Um desses que está mudando para melhor é Beija-Flor – nome fictício para manter o anonimato da pessoa em tratamento. Hoje com 28 anos, ele, que é ajudante de pedreiro, conta que trabalhava em uma obra quando o próprio patrão, que era traficante, o que ele veio saber depois, o contratou como “avião”, entregador. “Daí para que eu usasse foi rápido”, conta Beija-Flor, que chegou ao fundo do poço após ter vendido tudo o que tinha em casa, até roupas e chegou a morar nas ruas por oito meses. “Um dia fui à casa da minha mãe, ela, desconfiada, trancou todos os quartos e foi tomar banho. Aproveitei e roubei as vasilhas de Tuperware que estavam no armário. Fui vender para comprar crack”, conta.

Ele lembra que, quando voltou para casa, viu a mãe chorando muito. “Foi o que me fez procurar a chácara. Nunca vou esquecer aquela cena”. Estou aqui há dois meses e tenho certeza de que vou chegar aos nove meses (tempo do tratamento)”, afirma ele, dizendo que ali se sente entre amigos e em paz.

Fogão de lenha

Outro que também está há dois meses na Chácara Emaús é Pardal. Trinta e cinco anos, motorista, ele conta que experimentou a primeira pedra de crack oferecida por um cunhado. Daí para frente, dominado pelo vício, passou a vender tudo o que via em casa, móveis, eletroeletrônicos, eletrodomésticos e até o fogão. “Minha mulher cozinhava na lenha”, lembra, com tristeza.

A esposa de Pardal recebia uma pensão, um valor razoável que dava para sustentar a casa e viver tranquilamente, mas, ele chegou ao ponto de começar a sacar o dinheiro do banco para comprar crack e, assim, chegou ao fundo do poço. “Acabei nas ruas”, conta.

Certo dia, porém, uma irmã dele o socorreu. “Liguei para ela, eu estava com fome e pedi dinheiro para comprar uma quentinha. Minha irmã levou pra mim e me convidou para, naquela noite, dormir na casa dela”, lembra Pardal que, pela manhã, foi convidado pela irmã a procurar uma vaga no Emaús. “Aceitei e deu certo, estou aqui faz dois meses. Depois que cheguei aqui, vi minha vida melhorar e a vida da minha família também. Até minha mãe ganhou peso, ela emagreceu muito, de tanta preocupação com a minha vida”, declara Pardal.

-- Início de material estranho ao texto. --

Type: protein
Organism: Homo sapiens

Targets:
- [this protein] down-regulates the activity of H3-2 by binding; target modified by acetylation:Lys15. PMID 31999386
- [this protein] down-regulates the activity of H3-3A by binding; target modified by acetylation:Lys15. PMID 31999386
- [this protein] down-regulates the activity of H3-4 by binding; target modified by acetylation:Lys15. PMID 31999386
- [this protein] down-regulates the activity of H3-5 by binding; target modified by acetylation:Lys15. PMID 31999386
- [this protein] down-regulates the activity of H3C1 by binding; target modified by acetylation:Lys15. PMID 31999386
- [this protein] down-regulates the activity of H3C15 by binding; target modified by acetylation:Lys15. PMID 31999386
- [this protein] down-regulates the activity of Histone H3 (protein family) by binding. PMID 31999386

Regulator: BAZ2B
Identifier: Q9UIF8
Protein name: Bromodomain adjacent to zinc finger domain protein 2B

Padre Mário comemora, fica alegre cada vez que um interno, após os nove meses de tratamento, vai embora e toma novo rumo na vida. “Fico mais feliz ainda quando eles aparecem aqui, empregados, com a família, muitos de carro ou moto, e dão seu testemunho aos que estão em tratamento”.

Festa

No próximo dia 29, quando se comemora São Pedro, vai ter festa junina na chácara, pelo segundo ano consecutivo. “Vai ter quadrilha, música ao vivo, comida típica, arraial, brincadeiras, mas nada de bebida alcoólica. E toda a renda será para obras na chácara”, avisa o padre, convidando toda a comunidade. O Centro de Recuperação fica na Rua das Cacimbas, 123. Bairro Amapá. As missas de domingo pela manhã são abertas à comunidade e os colaboradores também participam delas.